Background and Aims Early mobilisation is key for improved outcomes following knee replacement surgery1 which is limited by good analgesic control in the postoperative rehabilitation phase. A novel sensory ultrasound guided block has been proposed involving the genicular nerve (GNB), iPACK, adductor canal (ACB) and femoral nerve (FNB) to achieve optimal postoperative analgesia and mobilisation. It is our aim to determine if this modified technique reduces opioid use, time to mobilisation and length of hospital stay (LOS) compared to other methods of perioperative analgesia for patients undergoing knee replacement surgery.
Methods Notes were collected retrospectively following approval from the local governing body for patients undergoing knee replacement surgery. A total of 30 notes were obtained; 16 patients with the novel sensory block (GNB, iPACK, ACB, and FNB) (modified); and 14 patients undergoing all other perioperative analgesic interventions (non-modified). Case notes were analysed and data collected regarding time to first mobilisation, opioid requirements postoperatively (morphine equivalents) and LOS.

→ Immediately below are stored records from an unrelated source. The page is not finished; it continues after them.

reaction | equation | compartment | EC | gene rule | PMID
MNXR2184_i: D-fructose-1,6-bisphosphate D-glyceraldehyde-3-phosphate-lyase (glycerone-phosphate-forming) | D-fructofuranose 1,6-bisphosphate(4-) ⇌ D-glyceraldehyde 3-phosphate + glycerone phosphate | intracellular | 4.1.2.13 | EcolC_0785 or EcolC_1550 or MetaCyc_GI3G_995_MONOMER or MetaCyc_GI3G_572_MONOMER or MetaCyc_GI3G_799_MONOMER or MetaCyc_GI3G_1588_MONOMER or MetaCyc_GI3G_1589_MONOMER or MetaCyc_GI3G_1638_MONOMER or MetaCyc_GI3G_1902_MONOMER or MetaCyc_GI3G_2187_MONOMER or MetaCyc_GI3G_4085_MONOMER | -
MNXR2549_i: D-glyceraldehyde-3-phosphate:NAD+ oxidoreductase (phosphorylating) | H(+) + NADH(2-) + 3-phosphonato-D-glyceroyl phosphate(4-) ⇌ D-glyceraldehyde 3-phosphate + NAD(+) + phosphate | intracellular | 1.2.1.12, 1.2.1.13, 1.2.1.59 | EcolC_1853 or EcolC_2242 or MetaCyc_GI3G_1896_MONOMER or MetaCyc_GI3G_797_MONOMER or MetaCyc_GI3G_2288_MONOMER | -
MNXR5115_i: D-glyceraldehyde-3-phosphate aldose-ketose-isomerase | glycerone phosphate ⇌ D-glyceraldehyde 3-phosphate | intracellular | 5.3.1.1 | EcolC_4099 or MetaCyc_GI3G_4200_MONOMER | -
MNXR2550_i: D-glyceraldehyde-3-phosphate:NADP+ oxidoreductase (phosphorylating) | H(+) + 3-phosphonato-D-glyceroyl phosphate(4-) + NADPH ⇌ NADP(+) + D-glyceraldehyde 3-phosphate + phosphate | intracellular | 1.2.1.13, 1.2.1.59 | EcolC_1853 or EcolC_2242 or MetaCyc_GI3G_1896_MONOMER | -
MNXR6972_i: D-glyceraldehyde 3-phosphate:NADP+ oxidoreductase | H2O + NADP(+) + D-glyceraldehyde 3-phosphate ⇌ 2 H(+) + 3-phospho-D-glycerate + NADPH | intracellular | 1.2.1.9 | MetaCyc_GI3G_1896_MONOMER | -
MNXR4195_i: 2-Phospho-D-glycerate 2,3-phosphomutase | 3-phospho-D-glycerate ⇌ 2-phospho-D-glycerate | intracellular | 5.4.2.1, 5.4.2.4 | EcolC_0096 or EcolC_2907 or EcolC_3661 or MetaCyc_GI3G_1435_MONOMER or MetaCyc_GI3G_3743_MONOMER or MetaCyc_GI3G_97_MONOMER or MetaCyc_GI3G_2963_MONOMER | -
MNXR1898_i: 2-phospho-D-glycerate hydro-lyase (phosphoenolpyruvate-forming) | H2O + phosphoenolpyruvate ⇌ 2-phospho-D-glycerate | intracellular | 4.2.1.11 | EcolC_0933 or MetaCyc_GI3G_954_MONOMER | -
MNXR4189_i: ATP:3-phospho-D-glycerate 1-phosphotransferase | 3-phosphonato-D-glyceroyl phosphate(4-) + ADP ⇌ 3-phospho-D-glycerate + ATP | intracellular | 2.7.2.3 | EcolC_0784 or MetaCyc_GI3G_798_MONOMER | -
MNXR8399_i: D-glyceraldehyde-3-phosphate:ferredoxin oxidoreductase | 2 H(+) + 3-phospho-D-glycerate + 2 reduced ferredoxin ⇌ 2 oxidized ferredoxin + H2O + D-glyceraldehyde 3-phosphate | intracellular | 1.2.7.5, 1.2.7.6 | - | -
MNXR56605_i: pyruvate:ferredoxin 2-oxidoreductase (CoA-acetylating) | H(+) + CO(2) + reduced ferredoxin + acetyl-CoA(4-) ⇌ CoA + oxidized ferredoxin + pyruvate | intracellular | 1.2.7.-, 1.2.7.1 | EcolC_0584 or EcolC_2693 or EcolC_2821 or EcolC_3543 or EcolC_3544 or EcolC_3545 or EcolC_4065 or EcolC_2278 | -
MNXR59103_i: pyruvate:thiamin diphosphate acetaldehydetransferase (decarboxylating) | H(+) + H(+) + pyruvate + Thiamine diphosphate ⇌ CO(2) + 2-Hydroxyethyl-ThPP | intracellular | 1.2.4.1, 2.2.1.6, 4.1.1.1 | EcolC_3545 or EcolC_0028 or EcolC_0029 or EcolC_3579 or EcolC_3580 or EcolC_4233 or EcolC_4234 or EcolC_3543 or EcolC_3544 or MetaCyc_GI3G_2781_MONOMER or MetaCyc_GI3G_3627_MONOMER | -
MNXR59470_i: R03270 | H(+) + [Dihydrolipoyllysine-residue acetyltransferase] S-acetyldihydrolipoyllysine + Thiamine diphosphate ⇌ 2-Hydroxyethyl-ThPP + Enzyme N6-(lipoyl)lysine | intracellular | 1.2.4.1 | EcolC_3545 or EcolC_3543 or EcolC_3544 | -
MNXR60456_i: enzyme N6-(dihydrolipoyl)lysine:NAD+ oxidoreductase | H(+) + NADH(2-) + Enzyme N6-(lipoyl)lysine ⇌ dihydrolipoylprotein + NAD(+) | intracellular | 1.8.1.4 | EcolC_3543 or EcolC_2929 or EcolC_2930 or EcolC_3544 or EcolC_3545 | -
MNXR15075_i: acetyl-CoA:enzyme N6-(dihydrolipoyl)lysine S-acetyltransferase | dihydrolipoylprotein + acetyl-CoA(4-) ⇌ CoA + [Dihydrolipoyllysine-residue acetyltransferase] S-acetyldihydrolipoyllysine | intracellular | 2.3.1.12 | EcolC_3544 or EcolC_3543 or EcolC_3545 | -
MNXR648_i: ethanol:NAD+ oxidoreductase | H(+) + NADH(2-) + acetaldehyde ⇌ ethanol + NAD(+) | intracellular | 1.1.1.1, 1.1.1.6, 1.1.1.71, 1.1.1.78 | EcolC_0124 or EcolC_2179 or EcolC_2387 or EcolC_3269 or EcolC_1224 | -
MNXR649_i: Ethanol:NADP+ oxidoreductase | H(+) + NADPH + acetaldehyde ⇌ ethanol + NADP(+) | intracellular | 1.1.1.1, 1.1.1.184, 1.1.1.191, 1.1.1.2, 1.1.1.21, 1.1.1.215, 1.1.1.263, 1.1.1.265, 1.1.1.283, 1.1.1.71, 1.1.1.72, 1.1.1.79, 1.1.1.91 | EcolC_0124 or EcolC_1224 or EcolC_2179 or EcolC_2387 or EcolC_3269 | -
MNXR59803_i: ethanol:cytochrome c oxidoreductase | 2 H(+) + 2 ferrocytochrome c + acetaldehyde ⇌ 2 ferricytochrome c + ethanol | intracellular | 1.1.2.8 | EcolC_0124 or EcolC_1224 or EcolC_2179 or EcolC_2387 or EcolC_3269 | -
MNXR61040_i: ethanol:cytochrome c oxidoreductase | 2 H(+) + 2 a reduced cytochrome cL + acetaldehyde ⇌ ethanol + 2 Cytochrome cL | intracellular | 1.1.2.7 | EcolC_0124 or EcolC_1224 or EcolC_2179 or EcolC_2387 or EcolC_3269 | -
MNXR658_i: Acetaldehyde:NADP+ oxidoreductase | H2O + NADP(+) + acetaldehyde ⇌ 2 H(+) + acetate + NADPH | intracellular | 1.2.1.3, 1.2.1.4, 1.2.1.5 | MetaCyc_GI3G_3346_MONOMER | -
MNXR453_i: Acetate:CoA ligase (AMP-forming) | diphosphate(3-) + AMP + acetyl-CoA(4-) ⇌ CoA + acetate + ATP | intracellular | 6.2.1.1 | EcolC_3958 or MetaCyc_GI3G_4048_MONOMER | -
MNXR9724_i: Acetate:CoA ligase (ADP-forming) | CoA + acetate + ATP ⇌ acetyl-CoA(4-) + ADP + phosphate | intracellular | 6.2.1.13 | EcolC_3958 or MetaCyc_GI3G_4048_MONOMER | -
MNXR657_i: Acetaldehyde:NAD+ oxidoreductase | H2O + acetaldehyde + NAD(+) ⇌ 2 H(+) + NADH(2-) + acetate | intracellular | 1.17.1.4, 1.2.1.18, 1.2.1.19, 1.2.1.21, 1.2.1.22, 1.2.1.24, 1.2.1.28, 1.2.1.3, 1.2.1.31, 1.2.1.32, 1.2.1.36, 1.2.1.39, 1.2.1.41, 1.2.1.46, 1.2.1.47, 1.2.1.48, 1.2.1.5, 1.2.1.69, 1.2.1.8, 1.5.1.12 | MetaCyc_GI3G_125_MONOMER or MetaCyc_GI3G_1253_MONOMER or MetaCyc_GI3G_2289_MONOMER or MetaCyc_GI3G_2314_MONOMER or MetaCyc_GI3G_3346_MONOMER | -
MNXR3215_i: (S)-Lactate:NAD+ oxidoreductase | H(+) + NADH(2-) + pyruvate ⇌ (S)-lactate + NAD(+) | intracellular | 1.1.1.27 | EcolC_0103 or MetaCyc_GI3G_104_MONOMER | -
MNXR4383_i: ATP:oxaloacetate carboxy-lyase (transphosphorylating;phosphoenolpyruvate-forming) | CO(2) + ADP + phosphoenolpyruvate ⇌ ATP + oxaloacetate | intracellular | 4.1.1.49 | EcolC_0310 or EcolC_4060 or MetaCyc_GI3G_312_MONOMER | -
MNXR55831_i: GTP:oxaloacetate carboxy-lyase (adding GTP;phosphoenolpyruvate-forming) | H(+) + oxaloacetate + GTP ⇌ CO(2) + GDP(2-) + phosphoenolpyruvate | intracellular | 4.1.1.32 | EcolC_0310 or EcolC_4060 | -
MNXR57656_i: ITP:oxaloacetate carboxy-lyase (adding ITP; phosphoenolpyruvate-forming) | H(+) + CO(2) + phosphoenolpyruvate + IDP ⇌ ITP(3-) + oxaloacetate | intracellular | 4.1.1.32, 4.1.1.49 | EcolC_0310 or EcolC_4060 | -
MNXR4545_i: ATP:pyruvate 2-O-phosphotransferase | pyruvate + ATP ⇌ H(+) + ADP + phosphoenolpyruvate | intracellular | 2.7.1.40 | EcolC_1778 or EcolC_1955 or EcolC_1159 or EcolC_1929 or MetaCyc_GI3G_1821_MONOMER or MetaCyc_GI3G_1998_MONOMER | -
MNXR39694_i: ATP:D-fructose-6-phosphate 1-phosphotransferase | H(+) + D-fructofuranose 1,6-bisphosphate(4-) + ADP ⇌ ATP + beta-D-fructofuranose 6-phosphate(2-) | intracellular | 2.7.1.11 | EcolC_1909 or EcolC_4102 or EcolC_3779 or EcolC_4093 or MetaCyc_GI3G_1952_MONOMER or MetaCyc_GI3G_4203_MONOMER | -
MNXR39683_i: D-Fructose-1,6-bisphosphate 1-phosphohydrolase | H2O + D-fructofuranose 1,6-bisphosphate(4-) ⇌ beta-D-fructofuranose 6-phosphate(2-) + phosphate | intracellular | 3.1.3.11 | EcolC_3779 or EcolC_4093 or EcolC_1909 or EcolC_4102 or MetaCyc_GI3G_3864_MONOMER or MetaCyc_GI3G_4194_MONOMER | -
MNXR35757_i: alpha-D-Glucose 6-phosphate ketol-isomerase | beta-D-fructofuranose 6-phosphate(2-) ⇌ alpha-D-glucose 6-phosphate(2-) | intracellular | 5.3.1.9 | EcolC_4005 or MetaCyc_GI3G_4094_MONOMER | -
MNXR15133_i: Protein-N(pai)-phosphohistidine:sugar N(pai)-phosphotransferase | 2 H(+) + alpha-D-glucose 6-phosphate(2-) + Protein histidine ⇌ D-glucopyranose + Protein N(pi)-phospho-L-histidine | intracellular | 2.7.1.69 | EcolC_1261 or EcolC_2500 | -
MNXR15929_i: Protein-N(pai)-phosphohistidine:sugar N(pai)-phosphotransferase | 2 H(+) + arbutin 6-phosphate + Protein histidine ⇌ hydroquinone O-beta-D-glucopyranoside + Protein N(pi)-phospho-L-histidine | intracellular | 2.7.1.69 | EcolC_0020 or EcolC_0997 or EcolC_1261 | -
MNXR59641_i: Protein-N(pai)-phosphohistidine:sugar N(pai)-phosphotransferase | 2 H(+) + salicin-6-phosphate + Protein histidine ⇌ salicin + Protein N(pi)-phospho-L-histidine | intracellular | 2.7.1.69 | EcolC_0997 or EcolC_1261 | -
MNXR34277_i: alpha-D-Glucose 1-phosphate 1,6-phosphomutase | alpha-D-glucose 6-phosphate(2-) ⇌ alpha-D-glucose 1-phosphate(2-) | intracellular | 5.4.2.10, 5.4.2.2, 5.4.2.5, 5.4.2.6, 5.4.2.8 | EcolC_2968 or MetaCyc_GI3G_3031_MONOMER | -
MNXR35543_i: alpha-D-glucose-1-phosphate phosphohydrolase | H2O + alpha-D-glucose 1-phosphate(2-) ⇌ phosphate + alpha-D-glucose | intracellular | 3.1.3.10 | EcolC_2593 | -
MNXR6549_i: D-glucose 1-epimerase | beta-D-glucose ⇌ alpha-D-glucose | intracellular | 5.1.3.3 | EcolC_2906 or MetaCyc_GI3G_1164_MONOMER or MetaCyc_GI3G_1895_MONOMER or MetaCyc_GI3G_4234_MONOMER or MetaCyc_GI3G_2962_MONOMER | -
MNXR14890_i: ATP:alpha-D-glucose 6-phosphotransferase | H(+) + alpha-D-glucose 6-phosphate(2-) + ADP ⇌ ATP + alpha-D-glucose | intracellular | 2.7.1.1, 2.7.1.2 | EcolC_1281 | -
MNXR14892_i: alpha-D-Glucose 6-phosphate phosphohydrolase | H2O + alpha-D-glucose 6-phosphate(2-) ⇌ phosphate + alpha-D-glucose | intracellular | 3.1.3.9 | EcolC_1281 | -
MNXR14977_i: Polyphosphate:D-glucose 6-phosphotransferase | an oligophosphate + alpha-D-glucose ⇌ an oligophosphate + alpha-D-glucose 6-phosphate(2-) | intracellular | 2.7.1.63 | EcolC_1281 | -
MNXR14975_i: Polyphosphate:D-glucose 6-phosphotransferase | beta-D-glucose + an oligophosphate ⇌ an oligophosphate + beta-D-glucose 6-phosphate(2-) | intracellular | 2.7.1.63 | EcolC_1281 | -
MNXR31472_i: D-glucose-6-phosphate aldose-ketose-isomerase | beta-D-fructofuranose 6-phosphate(2-) ⇌ beta-D-glucose 6-phosphate(2-) | intracellular | 5.3.1.9 | EcolC_4005 or MetaCyc_GI3G_4094_MONOMER | -
MNXR5673_i: ATP:beta-D-glucose 6-phosphotransferase | H(+) + beta-D-glucose 6-phosphate(2-) + ADP ⇌ beta-D-glucose + ATP | intracellular | 2.7.1.1, 2.7.1.2 | EcolC_1281 or MetaCyc_GI3G_1318_MONOMER | -
MNXR18585_i: ADP:D-glucose 6-phosphotransferase | H(+) + AMP + beta-D-glucose 6-phosphate(2-) ⇌ beta-D-glucose + ADP | intracellular | 2.7.1.147 | EcolC_1281 | -
MNXR6501_i: alpha-D-Glucose 6-phosphate ketol-isomerase | alpha-D-glucose 6-phosphate(2-) ⇌ beta-D-glucose 6-phosphate(2-) | intracellular | 5.1.3.15, 5.3.1.9 | EcolC_4005 or EcolC_1852 | -
MNXR15930_i: Arbutin 6-phosphate glucohydrolase | H2O + arbutin 6-phosphate ⇌ hydroquinone + beta-D-glucose 6-phosphate(2-) | intracellular | 3.2.1.86 | EcolC_0808 or EcolC_0996 or EcolC_1898 or EcolC_4273 | -
MNXR54928_i: Salicin 6-phosphate glucohydrolase | H2O + salicin-6-phosphate ⇌ salicyl alcohol + beta-D-glucose 6-phosphate(2-) | intracellular | 3.2.1.86 | EcolC_0808 or EcolC_0996 or EcolC_1898 or EcolC_4273 | -
MNXR18584_i: ADP:D-glucose 6-phosphotransferase | H(+) + AMP + alpha-D-glucose 6-phosphate(2-) ⇌ ADP + alpha-D-glucose | intracellular | 2.7.1.147 | EcolC_1281 | -
MNXR35545_i: D-Glucose-1-phosphate:D-glucose-1-phosphate 6-phosphotransferase | alpha-D-glucose 1,6-bisphosphate(4-) + alpha-D-glucose ⇌ 2 alpha-D-glucose 1-phosphate(2-) | intracellular | 2.7.1.41 | EcolC_2593 | -
MNXR39702_i: ADP:D-fructose-6-phosphate 1-phosphotransferase | H(+) + AMP + D-fructofuranose 1,6-bisphosphate(4-) ⇌ ADP + beta-D-fructofuranose 6-phosphate(2-) | intracellular | 2.7.1.146 | EcolC_1909 or EcolC_3779 or EcolC_4093 or EcolC_4102 | -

Results When comparing the modified to the non-modified group; average opioid use in morphine equivalents were 81mg vs 91mg; LOS 2.6 vs 2.6 days and time to mobilisation to a standing position 6.9h vs 10.2h respectively
Conclusions Although a small population size, a modified novel regional block may reduce the time to mobilisation in patients following knee replacement surgery. Institutional bias including regular opioid prescriptions, limited staff availability and fixed discharge planning may account for no difference seen in opioid use and LOS.